Civilian was a big breakthrough, but Civilian also almost killed Wye Oak. There’s “touring relentlessly” and then there’s what Wye Oak did after Civilian. After the fact, they estimated they played something like 350 shows in two years, maybe more — at least a gig every other day. By the end, they were spiritually and physically exhausted. Not only were they depleted from so much time on the road, they were creatively spent. Wasner’s spoken about how she wasn’t sure if she’d be able to write again. The only thing they could do was break Wye Oak apart, reimagine it, start over.
When Shriek arrived in 2014, one of the only interesting guitar bands of their time had now forsaken the guitar. Some fans got really stuck on that. Who knows whether that’s a commentary on just how far away 2011 is or just how much people fell in love with Wye Oak’s original sound, but anecdotally, you could hear people wishing they’d return to it. And, indeed, it’s always thrilling when Wasner’s writing takes her back to that place, like on the one-off Wye Oak single “Fortune” or, just recently, in a more mature and weathered way on the new Flock Of Dimes song “Price Of Blue.” But Wye Oak weren’t going to be that kind of band. For years now, Wasner and Stack have talked about how there had to be hard reset, a statement record that allowed Wye Oak to become whatever they wanted or needed it to be. Wye Oak have since mutated, twisted, reframed that initial three-album arc as one small, linear chapter in a career that wouldn’t settle in one place. In that sense, Civilian was the death of Wye Oak as we once knew them.

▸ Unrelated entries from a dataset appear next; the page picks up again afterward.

Transcription factor: ZNF316 (zinc finger protein 316)
Species: Homo sapiens
Database: ChEA3 tissue library, upper GI
Content: genes co-expressed with the factor in samples of this tissue

Co-expressed genes (300):
OPLAH, E2F4, ZBTB45P2, SELENON, CDK3, TBC1D14, NEURL4, H2BP2, ACTG1P3, ARHGEF25, NUTM2A, PPP1R9B, GALNT2, RP11-274B21.2, WDR81, NUTM2B, CSPG4P10, HCG4P7, RIOX1, SLCO4A1, ACTG1P10, LGALS9C, FAM91A1, TBC1D3B, SKOR1,
BEND3P3, KRT8P46, KIAA0040, TMEM61, RP11-611O2.3, MAZ, AC068279.3, ZBTB45P1, FBXL19, RAB1B, IL9RP3, OS9, ZBTB32, MLEC, GAPDHS, RP11-77K12.5, FDPSP7, YAP1, TTC36, AC093724.2, CYP27B1, NBEAP3, ASS1P1, IFNWP19, UHRF2P1,
NUMA1, NDUFV2P1, RP11-496I2.5, GUCY2C, POLDIP2, SPDYE2B, RP11-250H24.2, SYNM, AC130709.1, KRT18P7, RP11-123K3.4, RP11-815J4.6, HCG9P5, LGALS9B, PDXDC1, AF011889.5, CTB-75G16.1, CYP4F2, CICP16, CDRT15P1, ZNF410, LMOD1, CPSF1P1, FAM91A3P, LDHAL6B,
PCBP2, RP11-27I1.4, C6orf47, MT1X, RP11-508N22.9, C1QTNF3-AMACR, ULK4P2, HMGN2P28, TUBA3D, TRIM17, SPDYE2, SLC45A4, LRRC37A15P, RBBP4P2, NDRG2, MYADML2, CTD-2575K13.6, RP11-752G15.4, CHRM1, OR5E1P, RP11-453E17.3, HNRNPA1P7, SH3BP1, PHB1P9, GPR78,
HMCN2, CYP4F23P, LA16C-60H5.7, DUXAP8, RP3-465N24.5, CSAG3, NLRP3P1, CDRT15, SPDYE18, PDPK2P, MALL, TRIOBP, TP53TG3D, BMS1P3, BMS1P7, PRSS51, RP11-495P10.10, RP11-346M5.1, IGHE, FMO2, RP11-1280N14.3, RP11-50E11.2, AC027682.1, AL589743.1, RP11-419C5.2,
ZNF337, MAL2, CTC-250P20.2, RP11-343C2.9, BCR, RP11-723O4.3, CSPG4P11, RNF186, KRT18P60, UBE2L4, RNF2P1, ENPP7P4, CATSPERZ, IGKV3OR2-268, CTD-2331H12.5, SPTLC1P1, PTPRQ, CALML3, RP11-73B2.6, EIF4BP2, SIGLEC6, ALDH3B2, RP11-55J15.2, CTC-471F3.5, UBE2L2,
ARMC5, AC010547.9, RP11-274B21.13, HCG22, CYP4F25P, UOX, CICP4, HPD, XXBAC-BPG181B23.6, HAPSTR1, VIPR1, NBPF7P, NUP210P3, RP11-262H14.11, AP002884.2, RP11-100G15.12, GS1-259H13.13, PRR13P1, MED28P7, FKBP4, SNX18P26, AC092835.2, FAM25BP, AGAP13P, MRPS6P2,
RP11-10K17.3, TSSK2, CTD-2547E10.6, PCBP2P1, TSSK1B, VWFP1, TRPM5, RPL23AP1, RP11-236F9.2, RP11-211N8.3, CPO, RP11-403P17.5, RP11-23J9.7, AC012501.3, GRIFIN, RP11-690I21.3, C3orf80, RP5-1065J22.4, RP11-885B4.2, TPBGL, RASA4DP, RP11-392E22.5, AC096579.13, TUBA3E, MYLK2,
SFTA3, TRGV5, KRT37, RP11-141C7.5, YTHDF3, TUBB8B, CCDC85C, CH17-478G19.2, RP11-69H7.2, OR2C3, GPR79P, CD101, AL450992.6, ST3GAL1P1, RP11-106M3.2, RP11-505K9.4, GLUD1P6, XXBAC-BPG32J3.20, AC010642.2, ADAM21, CSPG4P13, RP11-84A14.6, KRT8P47, CLDN34, RP11-192N10.2,
MYL9, RNF126P1, KCNK4, SAA2-SAA4, IGKJ2, ZNF705EP, IGKJ4, TRGV2, KRTAP5-2, RP5-1173I20.1, RP11-369J21.13, RAB40AL, IGKJ1, ACOT6, SP140, RP11-403F21.4, C5orf67, OR5BK1P, TTN, LDC1P, SIGLEC22P, RP11-404P21.9, RP11-403I13.9, SAA4, RP4-669L17.8,
AC018804.6, OR6E1P, IFITM4P, RP11-303G3.6, CSPG4P5, OR1H1P, RP11-58C22.1, ANKRD20A17P, OR8T1P, CYP4A26P, AQP2, RP11-119D9.4, TRBV27, AC003958.1, KRT41P, CTD-2285G11.1, PPP1R2P1, SUN2, MAFIP, GCSHP3, AC007272.3, RPL29P23, PDZK1P1, WHR1B, RP11-645C24.4,
RP11-1221G12.2, RP11-1036E20.7, RP11-618P13.1, RP11-23J9.6, RP3-511B24.5, HSD3BP5, AC004381.8, DDIT4L, AP005242.1, RP11-119F19.4, OR52V1P, FAM25C, HHATL, RP11-96A1.4, IMPA1P1, MT1DP, CTD-2313N18.7, DPPA2P4, NBPF5P, RP11-702H23.2, RP11-231I13.2, RP11-15B24.3, CAMTA2, AC243587.1, HMGN2P5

It had to be that way. Civilian was the final purge, the final catharsis, that all their early years had been leading up to. There was nowhere else to take this sound. Nothing’s ever solved in their music, but here, in some way, they reached as much of a conclusion as could ever be offered by the next set of ellipses. Civilian remains a high watermark in Wye Oak’s career, and maybe it did something for Wasner and Stack as individuals, too. As these songs grappled with leaving things behind, so too would the duo soon leave this phase of Wye Oak behind; that part of their work was done. Having perfectly captured a hazy, winding portrait of messy human emotions, it was time to move on. That makes Civilian an album of hellos and goodbyes at the same time, introducing us to everything Wye Oak could be, before setting the stage for the other Wye Oaks we’d soon get to know, and the all the others we’ve still yet to meet.